Health care professionals want to have time with their patients.  They dread the time spent checking boxes on a computer screen in order for a distant bureaucracy to tell them that their billing is outside the mean.  They rue the process that will inexorably swing toward certain hospitals surviving only because they turn away the very sick.  They want colleagues they can rely on to transfer their biggest problem patients, without having to worry that they will be the first to suffer financially and the first to ultimately “bail” on the system.  They can sense that, left the way it is, Obamacare is meant to “crash the system,” leaving them at the mercy of the federal government and with the vast majority of patients on Medicaid.
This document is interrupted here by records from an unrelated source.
RNA processing > mRNA silencing > transacting siRNA pathway > DRB4-DRB7.1 dsRNA-binding regulator complex > component DRB4
Citrus clementina, MapMan bin assignment (PLAZA 5.0)

Identifier: 16.9.1.4.1
Parent terms: is a RNA processing > mRNA silencing > transacting siRNA pathway > DRB4-DRB7.1 dsRNA-binding regulator complex

Genes assigned to this bin (2):
- LOC18047931 (double-stranded RNA-binding protein 4)
- LOC18051492 (double-stranded RNA-binding protein 4)
Lipoic acid metabolism - Baekduia alba
KEGG pathway bala00785
Organism: Baekduia alba (Prokaryotes > Bacteria > Actinomycetota > Baekduia)
Class: Metabolism > Metabolism of cofactors and vitamins

Pyruvate oxidation, pyruvate => acetyl-CoA (module M00307, complete in this genome):
Step 1: Pyruvate + Thiamin diphosphate => 2-(alpha-Hydroxyethyl)thiamine diphosphate. Pyruvate + Thiamin diphosphate <=> 2-(alpha-Hydroxyethyl)thiamine diphosphate + CO2 (R00014, EC 1.2.4.1). Catalysed by pyruvate dehydrogenase E1 component subunit alpha: acoA_1 (DSM104299_00297); pyruvate dehydrogenase E1 component subunit beta: dxs_1 (DSM104299_00296); pyruvate dehydrogenase E1 component: aceE_1 (DSM104299_00908), aceE_2 (DSM104299_01780).
Step 2: 2-(alpha-Hydroxyethyl)thiamine diphosphate + Enzyme N6-(lipoyl)lysine <=> [Dihydrolipoyllysine-residue acetyltransferase] S-acetyldihydrolipoyllysine + Thiamin diphosphate (R03270, EC 1.2.4.1). Catalysed by pyruvate dehydrogenase E1 component subunit alpha: acoA_1; pyruvate dehydrogenase E1 component subunit beta: dxs_1; pyruvate dehydrogenase E1 component: aceE_1, aceE_2.
Step 3: [Dihydrolipoyllysine-residue acetyltransferase] S-acetyldihydrolipoyllysine => Acetyl-CoA + Enzyme N6-(dihydrolipoyl)lysine. Acetyl-CoA + Enzyme N6-(dihydrolipoyl)lysine <=> CoA + [Dihydrolipoyllysine-residue acetyltransferase] S-acetyldihydrolipoyllysine (R02569, EC 2.3.1.12). Catalysed by pyruvate dehydrogenase E2 component (dihydrolipoyllysine-residue acetyltransferase): odhB (DSM104299_00410), aceF (DSM104299_00909), pdhC (DSM104299_01781), sucB (DSM104299_05646).
* Alternative to steps 1-3: Pyruvate => Acetyl-CoA. Pyruvate + CoA + NAD+ <=> Acetyl-CoA + CO2 + NADH + H+ (R00209, EC 1.2.1.104). Catalysed by pyruvate dehydrogenase E1 component subunit alpha: acoA_1; pyruvate dehydrogenase E1 component subunit beta: dxs_1; pyruvate dehydrogenase E1 component: aceE_1, aceE_2; dihydrolipoyl dehydrogenase: lpdC_1 (DSM104299_00302), lpd_1 (DSM104299_00417), DSM104299_00910, lpdC_2 (DSM104299_01782); pyruvate dehydrogenase E2 component (dihydrolipoyllysine-residue acetyltransferase): odhB, aceF, pdhC, sucB.
Step 4: Enzyme N6-(dihydrolipoyl)lysine <=> Enzyme N6-(lipoyl)lysine. Enzyme N6-(dihydrolipoyl)lysine + NAD+ <=> Enzyme N6-(lipoyl)lysine + NADH + H+ (R07618, EC 1.8.1.4). Catalysed by dihydrolipoyl dehydrogenase: lpdC_1, lpd_1, DSM104299_00910, lpdC_2.

Lipoic acid biosynthesis, plants and bacteria, octanoyl-ACP => dihydrolipoyl-E2/H (module M00881, complete in this genome):
Step 1: Octanoyl-[acp] => [Lipoyl-carrier protein E2]-N6-octanoyl-L-lysine. Octanoyl-[acp] + Lipoyl-carrier protein E2 <=> [Lipoyl-carrier protein E2]-N6-octanoyl-L-lysine + Acyl-carrier protein (R12427, EC 2.3.1.181). Catalysed by lipoyl(octanoyl) transferase: lipB (DSM104299_00292).
Step 2: [Lipoyl-carrier protein E2]-N6-octanoyl-L-lysine => Enzyme N6-(dihydrolipoyl)lysine. [Lipoyl-carrier protein E2]-N6-octanoyl-L-lysine + [Fe-S] cluster scaffold protein carrying a [4Fe-4S]2+ cluster + 2 S-Adenosyl-L-methionine + 2 Reduced [2Fe-2S] ferredoxin + 8 H+ <=> Enzyme N6-(dihydrolipoyl)lysine + [Fe-S] cluster scaffold protein + 2 Hydrogen sulfide + 4 Fe2+ + 2 L-Methionine + 2 5'-Deoxyadenosine + 2 Oxidized [2Fe-2S] ferredoxin (R12423, EC 2.8.1.8). Catalysed by lipoyl synthase: lipA (DSM104299_00290).
Step 3: From the substrate of step 1: Octanoyl-[acp] => [Glycine cleavage system H]-N6-octanoyl-L-lysine. Octanoyl-[acp] + Glycine cleavage system H <=> [Glycine cleavage system H]-N6-octanoyl-L-lysine + Acyl-carrier protein (R12428, EC 2.3.1.181). Catalysed by lipoyl(octanoyl) transferase: lipB.
Step 4: [Glycine cleavage system H]-N6-octanoyl-L-lysine => Dihydrolipoylprotein. [Glycine cleavage system H]-N6-octanoyl-L-lysine + [Fe-S] cluster scaffold protein carrying a [4Fe-4S]2+ cluster + 2 S-Adenosyl-L-methionine + 2 Reduced [2Fe-2S] ferredoxin + 8 H+ <=> Dihydrolipoylprotein + [Fe-S] cluster scaffold protein + 2 Hydrogen sulfide + 4 Fe2+ + 2 L-Methionine + 2 5'-Deoxyadenosine + 2 Oxidized [2Fe-2S] ferredoxin (R12424, EC 2.8.1.8). Catalysed by lipoyl synthase: lipA.

Glycine cleavage system (module M00621, complete in this genome):
Step 1: Glycine + Lipoylprotein <=> [Protein]-S8-aminomethyldihydrolipoyllysine + CO2 (R03425, EC 1.4.4.2). Catalysed by glycine cleavage system P protein (glycine dehydrogenase) subunit 1: gcvPA (DSM104299_02374); glycine cleavage system P protein (glycine dehydrogenase) subunit 2: gcvPB (DSM104299_02375).
Step 2: [Protein]-S8-aminomethyldihydrolipoyllysine + Tetrahydrofolate <=> Dihydrolipoylprotein + 5,10-Methylenetetrahydrofolate + Ammonia (R04125, EC 2.1.2.10). Catalysed by glycine cleavage system T protein (aminomethyltransferase): gcvT_2 (DSM104299_02372).
Step 3: Dihydrolipoylprotein <=> Lipoylprotein. Dihydrolipoylprotein + NAD+ <=> Lipoylprotein + NADH + H+ (R03815, EC 1.8.1.4). Catalysed by dihydrolipoyl dehydrogenase: lpdC_1, lpd_1, DSM104299_00910, lpdC_2.
Step 4: From the substrate of step 2: Glycine + Tetrahydrofolate => Ammonia + 5,10-Methylenetetrahydrofolate. Glycine + Tetrahydrofolate + NAD+ <=> 5,10-Methylenetetrahydrofolate + Ammonia + CO2 + NADH + H+ (R01221, EC 1.4.1.27). Catalysed by glycine cleavage system P protein (glycine dehydrogenase) subunit 1: gcvPA; glycine cleavage system P protein (glycine dehydrogenase) subunit 2: gcvPB; dihydrolipoyl dehydrogenase: lpdC_1, lpd_1, DSM104299_00910, lpdC_2; glycine cleavage system T protein (aminomethyltransferase): gcvT_2; glycine cleavage system H protein: gcvH_2 (DSM104299_02373).

Further reactions:
* 2-Oxoglutarate + Thiamin diphosphate => 3-Carboxy-1-hydroxypropyl-ThPP. 2-Oxoglutarate + Thiamin diphosphate <=> 3-Carboxy-1-hydroxypropyl-ThPP + CO2 (R00621, EC 1.2.4.2). Catalysed by multifunctional 2-oxoglutarate metabolism enzyme: odhA (DSM104299_00626).
* 3-Carboxy-1-hydroxypropyl-ThPP + Enzyme N6-(lipoyl)lysine <=> [Dihydrolipoyllysine-residue succinyltransferase] S-succinyldihydrolipoyllysine + Thiamin diphosphate (R03316, EC 1.2.4.2). Catalysed by multifunctional 2-oxoglutarate metabolism enzyme: odhA.
* [Dihydrolipoyllysine-residue succinyltransferase] S-succinyldihydrolipoyllysine => Succinyl-CoA + Enzyme N6-(dihydrolipoyl)lysine. Succinyl-CoA + Enzyme N6-(dihydrolipoyl)lysine <=> CoA + [Dihydrolipoyllysine-residue succinyltransferase] S-succinyldihydrolipoyllysine (R02570, EC 2.3.1.61). Catalysed by multifunctional 2-oxoglutarate metabolism enzyme: odhA.

Modules complete in this genome:
* Glycine cleavage system (M00621)
* Pyruvate oxidation, pyruvate => acetyl-CoA (M00307)
* Lipoic acid biosynthesis, plants and bacteria, octanoyl-ACP => dihydrolipoyl-E2/H (M00881)
Complex: Predicted complex CHD1-RPS24-RRBP1-RRP12 and others
Organism: Homo sapiens
Complex Portal accession: CPX-18034

Components:
- CHD1 (ATP-dependent chromatin remodeler CHD1, UniProt O14646)
- RPS24 (Small ribosomal subunit protein eS24, UniProt P62847)
- RRP12 (RRP12-like protein, UniProt Q5JTH9)
- WDR74 (WD repeat-containing protein 74, UniProt Q6RFH5)
- RRBP1 (Ribosome-binding protein 1, UniProt Q9P2E9)

hu.MAP: huMAP3_01045.1
Evidence: machine learning method evidence used in automatic assertion (ECO:0008004)
Methionine salvage pathway (module M00034, complete in this genome):
1. L-Methionine => S-Adenosyl-L-methionine. Orthophosphate + Diphosphate + S-Adenosyl-L-methionine <=> ATP + L-Methionine + H2O (R00177, EC 2.5.1.6). Catalysed by S-adenosylmethionine synthetase: MAT2A (117062131), MAT1A (117082298), MAT2B (117065506).
2. S-Adenosyl-L-methionine => S-Adenosylmethioninamine. S-Adenosyl-L-methionine + H+ <=> S-Adenosylmethioninamine + CO2 (R00178, EC 4.1.1.50). Catalysed by S-adenosylmethionine decarboxylase: AMD1 (117097208).
3. S-Adenosylmethioninamine => 5'-Methylthioadenosine. S-Adenosylmethioninamine + Putrescine <=> 5'-Methylthioadenosine + Spermidine (R01920, EC 2.5.1.16). Catalysed by spermidine synthase: SRM (117093327).
4. 5'-Methylthioadenosine => 5-Methylthio-D-ribose. Reaction R01401. No gene of this genome is placed on this step.
5. 5-Methylthio-D-ribose => S-Methyl-5-thio-D-ribose 1-phosphate. Reaction R04143. No gene of this genome is placed on this step.
* Alternative to steps 4-5: 5'-Methylthioadenosine => S-Methyl-5-thio-D-ribose 1-phosphate. 5'-Methylthioadenosine + Orthophosphate <=> Adenine + S-Methyl-5-thio-D-ribose 1-phosphate (R01402, EC 2.4.2.28). Catalysed by 5'-methylthioadenosine phosphorylase: MTAP (117098657); purine-nucleoside/S-methyl-5'-thioadenosine phosphorylase / adenosine deaminase: LACC1 (117063314).
6. S-Methyl-5-thio-D-ribose 1-phosphate <=> S-Methyl-5-thio-D-ribulose 1-phosphate (R04420, EC 5.3.1.23). Catalysed by methylthioribose-1-phosphate isomerase: MRI1 (117076412).
7. S-Methyl-5-thio-D-ribulose 1-phosphate => 2,3-Diketo-5-methylthiopentyl-1-phosphate. S-Methyl-5-thio-D-ribulose 1-phosphate <=> 2,3-Diketo-5-methylthiopentyl-1-phosphate + H2O (R07392, EC 4.2.1.109). Catalysed by methylthioribulose-1-phosphate dehydratase: APIP (117081594).
8. 2,3-Diketo-5-methylthiopentyl-1-phosphate => 2-Hydroxy-3-keto-5-methylthiopentenyl-1-phosphate. Reaction R07393. No gene of this genome is placed on this step.
9. 2-Hydroxy-3-keto-5-methylthiopentenyl-1-phosphate => 1,2-Dihydroxy-5-(methylthio)pent-1-en-3-one. Reaction R07394. No gene of this genome is placed on this step.
* Alternative to steps 8-9: 2,3-Diketo-5-methylthiopentyl-1-phosphate => 1,2-Dihydroxy-5-(methylthio)pent-1-en-3-one. 2,3-Diketo-5-methylthiopentyl-1-phosphate + H2O <=> 1,2-Dihydroxy-5-(methylthio)pent-1-en-3-one + Orthophosphate (R07395, EC 3.1.3.77). Catalysed by enolase-phosphatase E1: ENOPH1 (117085392).
10. 1,2-Dihydroxy-5-(methylthio)pent-1-en-3-one => 4-Methylthio-2-oxobutanoic acid. 1,2-Dihydroxy-5-(methylthio)pent-1-en-3-one + Oxygen <=> 4-Methylthio-2-oxobutanoic acid + Formate (R07364, EC 1.13.11.54). Catalysed by 1,2-dihydroxy-3-keto-5-methylthiopentene dioxygenase: ADI1 (117062792).
11. 4-Methylthio-2-oxobutanoic acid => L-Methionine. 4-Methylthio-2-oxobutanoic acid + L-Glutamate <=> L-Methionine + 2-Oxoglutarate (R07396, EC 2.6.1.5). Catalysed by tyrosine aminotransferase: TAT (117088011).

Methionine degradation (module M00035, complete in this genome):
1. L-Methionine => S-Adenosyl-L-methionine. Reaction R00177 (MAT2A, MAT1A, MAT2B), as in step 1 of module M00034.
2. S-Adenosyl-L-methionine => S-Adenosyl-L-homocysteine. S-Adenosyl-L-methionine + DNA cytosine <=> S-Adenosyl-L-homocysteine + 5-Methylcytosine in DNA (R04858, EC 2.1.1.37). Catalysed by DNA (cytosine-5)-methyltransferase 1: DNMT1 (117076624); DNA (cytosine-5)-methyltransferase 3: DNMT3A (117062622); DNA (cytosine-5)-methyltransferase 3B: DNMT3B (117068643).
3. S-Adenosyl-L-homocysteine => L-Homocysteine. S-Adenosyl-L-homocysteine + H2O <=> Adenosine + L-Homocysteine (R00192, EC 3.13.2.1). Catalysed by adenosylhomocysteinase: AHCY (117068671), AHCYL2 (117073687), 117065491, AHCYL1 (117075889).
4. L-Serine + L-Homocysteine => L-Cystathionine. L-Serine + L-Homocysteine <=> L-Cystathionine + H2O (R01290, EC 4.2.1.22). Catalysed by cystathionine beta-synthase: CBS (117095839).

Further reactions:
* L-Cystathionine => L-Homocysteine. L-Cystathionine + H2O <=> L-Homocysteine + Ammonia + Pyruvate (R01286, EC 4.4.1.13). Catalysed by kynurenine---oxoglutarate transaminase / cysteine-S-conjugate beta-lyase / glutamine---phenylpyruvate transaminase: KYAT1 (117072758), KYAT3 (117092220).
* L-Homocysteine => L-Methionine. 5-Methyltetrahydrofolate + L-Homocysteine <=> Tetrahydrofolate + L-Methionine (R00946, EC 2.1.1.13). Catalysed by 5-methyltetrahydrofolate--homocysteine methyltransferase: MTR (117076667).
* L-Cystathionine <=> L-Cysteine. L-Cystathionine + H2O <=> L-Cysteine + Ammonia + 2-Oxobutanoate (R01001, EC 4.4.1.1). Catalysed by cystathionine gamma-lyase: CTH (117092090).
* 4-Methylthio-2-oxobutanoic acid => L-Methionine. L-Methionine + H2O + Oxygen <=> 4-Methylthio-2-oxobutanoic acid + Ammonia + Hydrogen peroxide (R00648, EC 1.4.3.2). Catalysed by L-amino-acid oxidase: IL4I1 (117091607).
* S-Adenosyl-L-methionine => S-Adenosyl-L-homocysteine. S-Adenosyl-L-methionine + Glycine <=> S-Adenosyl-L-homocysteine + Sarcosine (R00367, EC 2.1.1.20). Catalysed by glycine N-methyltransferase: GNMT (117087242).
* S-Adenosylmethioninamine => 5'-Methylthioadenosine. S-Adenosylmethioninamine + Spermidine <=> 5'-Methylthioadenosine + Spermine (R02869, EC 2.5.1.22). Catalysed by spermine synthase: SMS (117077430).
* 1,2-Dihydroxy-5-(methylthio)pent-1-en-3-one => 3-(Methylthio)propanoate. 1,2-Dihydroxy-5-(methylthio)pent-1-en-3-one + Oxygen <=> 3-(Methylthio)propanoate + Formate + CO (R07363, EC 1.13.11.53). Catalysed by 1,2-dihydroxy-3-keto-5-methylthiopentene dioxygenase: ADI1.
* L-Homocysteine => L-Methionine. Betaine + L-Homocysteine <=> N,N-Dimethylglycine + L-Methionine (R02821, EC 2.1.1.5). Catalysed by betaine-homocysteine S-methyltransferase: BHMT (117065310).
* L-Homocysteine => L-Methionine. S-Methyl-L-methionine + L-Homocysteine <=> 2 L-Methionine (R11063, EC 2.1.1.10). Catalysed by homocysteine S-methyltransferase: BHMT2 (117066074).
* 2-Oxobutanoate <=> (S)-2-Aminobutanoate. (S)-2-Aminobutanoate + 2-Oxoglutarate <=> 2-Oxobutanoate + L-Glutamate (R10991, EC 2.6.1.42). Catalysed by branched-chain amino acid aminotransferase: BCAT1 (117090386), BCAT2 (117091527).
* (S)-2-Aminobutanoate => gamma-L-Glutamyl-L-2-aminobutyrate. ATP + L-Glutamate + (S)-2-Aminobutanoate <=> ADP + Orthophosphate + gamma-L-Glutamyl-L-2-aminobutyrate (R10993, EC 6.3.2.2). Catalysed by glutamate---cysteine ligase catalytic subunit: GCLC (117087371); glutamate---cysteine ligase regulatory subunit: GCLM (117074307).
* gamma-L-Glutamyl-L-2-aminobutyrate => Ophthalmate. ATP + gamma-L-Glutamyl-L-2-aminobutyrate + Glycine <=> ADP + Orthophosphate + Ophthalmate (R10994, EC 6.3.2.3). Catalysed by glutathione synthase: GSS (117068684).
* 2-Oxobutanoate <=> (S)-2-Aminobutanoate. L-Alanine + 2-Oxobutanoate <=> Pyruvate + (S)-2-Aminobutanoate (R10992, EC 2.6.1.44). Catalysed by alanine-glyoxylate transaminase / (R)-3-amino-2-methylpropionate-pyruvate transaminase: AGXT2 (117065012).
* L-Cysteine <=> Pyruvate. L-Cysteine + H2O <=> Hydrogen sulfide + Pyruvate + Ammonia (R00782, EC 4.4.1.1, 4.4.1.13). Catalysed by kynurenine---oxoglutarate transaminase / cysteine-S-conjugate beta-lyase / glutamine---phenylpyruvate transaminase: KYAT1, KYAT3; cystathionine gamma-lyase: CTH.
* L-Cysteine => 3-Sulfino-L-alanine. L-Cysteine + Oxygen <=> 3-Sulfino-L-alanine (R00893, EC 1.13.11.20). Catalysed by cysteine dioxygenase: CDO1 (117065993).
* 3-Sulfino-L-alanine => 3-Sulfinylpyruvate. 3-Sulfino-L-alanine + 2-Oxoglutarate <=> 3-Sulfinylpyruvate + L-Glutamate (R02619, EC 2.6.1.1). Catalysed by aspartate aminotransferase, cytoplasmic: GOT1 (117068718), GOT1L1 (117092261); aspartate aminotransferase, mitochondrial: GOT2 (117087885), 117062085.
* Mercaptopyruvate => 3-Mercaptolactate. 3-Mercaptolactate + NAD+ <=> Mercaptopyruvate + NADH + H+ (R03104, EC 1.1.1.27). Catalysed by L-lactate dehydrogenase: LDHAL6B (117070580), LDHAL6A (117079830), 117070781, 117098429, 117071570, LDHB (117090401), LDHC (117081626), LDHA (117081627), 117083627, 117076309, 117076842.
* Mercaptopyruvate => Pyruvate. Mercaptopyruvate + Thioredoxin <=> Hydrogen sulfide + Pyruvate + Thioredoxin disulfide (R03105, EC 2.8.1.2). Catalysed by thiosulfate/3-mercaptopyruvate sulfurtransferase: MPST (117095974), TST (117095975).
* L-Cysteine <=> Mercaptopyruvate. L-Cysteine + 2-Oxoglutarate <=> Mercaptopyruvate + Glutamate (R00896, EC 2.6.1.1). Catalysed by aspartate aminotransferase, cytoplasmic: GOT1, GOT1L1; aspartate aminotransferase, mitochondrial: GOT2, 117062085.
* L-Cysteate <=> 3-Sulfopyruvate. L-Cysteate + 2-Oxoglutarate <=> 3-Sulfopyruvate + L-Glutamate (R02433, EC 2.6.1.1). Catalysed by aspartate aminotransferase, cytoplasmic: GOT1, GOT1L1; aspartate aminotransferase, mitochondrial: GOT2, 117062085.
* L-Cystine => Thiocysteine. L-Cystine + H2O <=> Pyruvate + Ammonia + Thiocysteine (R02408, EC 4.4.1.1, 4.4.1.13). Catalysed by kynurenine---oxoglutarate transaminase / cysteine-S-conjugate beta-lyase / glutamine---phenylpyruvate transaminase: KYAT1, KYAT3; cystathionine gamma-lyase: CTH.
* L-Serine => Dehydroalanine. L-Serine <=> Dehydroalanine + H2O (R00590, EC 4.3.1.17). Catalysed by L-serine/L-threonine ammonia-lyase: SDSL (117089357), SDS (117089359).
* O-Phospho-L-serine <=> 3-Phosphonooxypyruvate. O-Phospho-L-serine + 2-Oxoglutarate <=> 3-Phosphonooxypyruvate + L-Glutamate (R04173, EC 2.6.1.52). Catalysed by phosphoserine aminotransferase: PSAT1 (117098434).
* 3-Phosphonooxypyruvate <=> 3-Phospho-D-glycerate. 3-Phospho-D-glycerate + NAD+ <=> 3-Phosphonooxypyruvate + NADH + H+ (R01513, EC 1.1.1.95). Catalysed by D-3-phosphoglycerate dehydrogenase / 2-oxoglutarate reductase: PHGDH (117076530).
* (2R)-3-Sulfolactate <=> 3-Sulfopyruvate. (2R)-3-Sulfolactate + NAD+ <=> 3-Sulfopyruvate + NADH + H+ (R07136, EC 1.1.1.37). Catalysed by malate dehydrogenase: MDH1 (117099720); malate dehydrogenase: 117069587, MDH2 (117072477), 117074680.
# Cell cycle organisation > organelle division > plastid division > peptidoglycan system > peptidoglycan cross-linking

Organism: Acer truncatum
Source: MapMan bin assignment (PLAZA 5.0)

Cell cycle organisation > organelle division > plastid division > peptidoglycan system > peptidoglycan cross-linking > bifunctional transglycosylase and transpeptidase (PBP) (1):
- Atru.chr13.1404

Identifier: 13.6.1.8.4
Parent terms: is a Cell cycle organisation > organelle division > plastid division > peptidoglycan system
Child terms with annotated genes: Cell cycle organisation > organelle division > plastid division > peptidoglycan system > peptidoglycan cross-linking > bifunctional transglycosylase and transpeptidase (PBP) (1)
One subsystem of EMBL GEMs Atopococcus tabaci DSM 17538, a genome-scale metabolic model of Atopococcus tabaci DSM 17538: 30 reactions and 13 genes.
The model file names no subsystems; reactions are grouped by the subsystem or pathway that their identifiers have in BiGG, VMH, KEGG or MetaCyc.

1. Acetaldehyde reversible transport
   Acetaldehyde [extracellular space] ⇌ Acetaldehyde [cytosol]
   Genes: spontaneous

2. N-acetylneuraminate proton symport
   N-Acetylneuraminate [extracellular space] + H+ [extracellular space] → N-Acetylneuraminate [cytosol] + H+ [cytosol]
   Genes: WP_028273215.1

3. D arabinose reversible transport
   D Arabinose [extracellular space] ⇌ D Arabinose [cytosol]

4. L arganine reversible transport via proton symport
   L-Arginine [extracellular space] + H+ [extracellular space] → L-Arginine [cytosol] + H+ [cytosol]
   Genes: WP_084172053.1

5. Butyrate transport via proton symport, reversible
   Butyrate (n-C4:0) [extracellular space] + H+ [extracellular space] ⇌ Butyrate (n-C4:0) [cytosol] + H+ [cytosol]

6. Benzoate transport (diffusion)
   Benzoate [extracellular space] ⇌ Benzoate [cytosol]
   Genes: spontaneous

7. Choline transport via proton symport
   Choline [extracellular space] + H+ [extracellular space] ⇌ Choline [cytosol] + H+ [cytosol]

8. CO2 transporter via diffusion
   CO2 [extracellular space] ⇌ CO2 [cytosol]
   Genes: spontaneous

9. M-diaminopimelic acid ABC transport
   ATP [cytosol] + H2O [cytosol] + Meso-2,6-Diaminoheptanedioate [extracellular space] → Meso-2,6-Diaminoheptanedioate [cytosol] + ADP [cytosol] + H+ [cytosol] + Phosphate [cytosol]

10. Ethanolamine transport via diffusion  extracellular
   Ethanolamine [extracellular space] ⇌ Ethanolamine [cytosol]

11. Glyceraldehyde facilitated diffusion
   D-Glyceraldehyde [extracellular space] ⇌ D-Glyceraldehyde [cytosol]
   Genes: WP_028274957.1 or WP_035445412.1

12. Glycerol transport via channel
   Glycerol [cytosol] ⇌ Glycerol [extracellular space]
   Genes: WP_028274957.1 or WP_035445412.1

13. Guanine reversible transport via proton symport
   Guanine [extracellular space] + H+ [extracellular space] → Guanine [cytosol] + H+ [cytosol]
   Genes: WP_028273820.1

14. H2O transport via diffusion
   H2O [extracellular space] ⇌ H2O [cytosol]
   Genes: WP_035445412.1 or spontaneous

15. H2St
   Hydrogen sulfide [extracellular space] ⇌ Hydrogen sulfide [cytosol]
   Genes: spontaneous

16. Hypoxanthine reversible transport via proton symport
   H+ [extracellular space] + Hypoxanthine [extracellular space] → H+ [cytosol] + Hypoxanthine [cytosol]
   Genes: WP_028273820.1

17. Potassium reversible transport  via proton symport
   H+ [extracellular space] + Potassium [extracellular space] → H+ [cytosol] + Potassium [cytosol]
   Genes: WP_028274341.1 or WP_028274875.1

18. L lactate reversible transport via proton symport
   H+ [extracellular space] + L-Lactate [extracellular space] ⇌ H+ [cytosol] + L-Lactate [cytosol]
   Genes: WP_028273215.1

19. Methanol diffusion
   Methanol [extracellular space] ⇌ Methanol [cytosol]

20. Sodium proton antiporter  HNA is 11
   Sodium [cytosol] + H+ [extracellular space] → H+ [cytosol] + Sodium [extracellular space]
   Genes: WP_028273263.1 or WP_028273266.1 or WP_028273613.1 or WP_028274452.1

21. Ammonia reversible transport
   Ammonium [extracellular space] ⇌ Ammonium [cytosol]
   Genes: spontaneous

22. NMN transport via NMN glycohydrolase, EC 3.2.2.14
   H2O [cytosol] + NMN [extracellular space] → H+ [cytosol] + Nicotinamide [cytosol] + Alpha-D-Ribose 5-phosphate [cytosol]

23. NO transport (diffusion)
   Nitric oxide [extracellular space] ⇌ Nitric oxide [cytosol]

24. O2 transport  diffusion
   O2 [extracellular space] ⇌ O2 [cytosol]
   Genes: spontaneous

25. Putrescine/ornithine antiporter
   Ornithine [cytosol] + Putrescine [extracellular space] ⇌ Putrescine [cytosol] + Ornithine [extracellular space]
   Genes: WP_028273383.1

26. Pyruvate transport in via proton symport
   H+ [extracellular space] + Pyruvate [extracellular space] ⇌ H+ [cytosol] + Pyruvate [cytosol]
   Genes: WP_028273215.1

27. Spermidine transport out via proton antiport
   Spermidine [cytosol] + H+ [extracellular space] → H+ [cytosol] + Spermidine [extracellular space]

28. Succinate transport via proton symport
   H+ [extracellular space] + Succinate [extracellular space] ⇌ H+ [cytosol] + Succinate [cytosol]
   Genes: WP_028273612.1

29. Thiamine transport in via proton symport
   H+ [extracellular space] + Thiamin [extracellular space] → H+ [cytosol] + Thiamin [cytosol]

30. Urea transport via facilitate diffusion
   Urea [extracellular space] ⇌ Urea [cytosol]
   Genes: WP_028274957.1 or WP_035445412.1

Genes: WP_028273215.1, WP_084172053.1, WP_028274957.1, WP_035445412.1, WP_028273820.1, WP_028274341.1, WP_028274875.1, WP_028273263.1, WP_028273266.1, WP_028273613.1, WP_028274452.1, WP_028273383.1, WP_028273612.1

Subsystem: Transport, extracellular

Becoming more patient-centered will be relatively easy.  Strip away a good bit of the size of the entity managing the dollars.  That way, more will be left for individual patient care.  Look into the silly restrictions on portability of policies, not competing across state lines, and allowing insurance pools.  Just don’t expand what is already “the Borg,” as it will surely lead to higher costs and less care from those with the most to offer.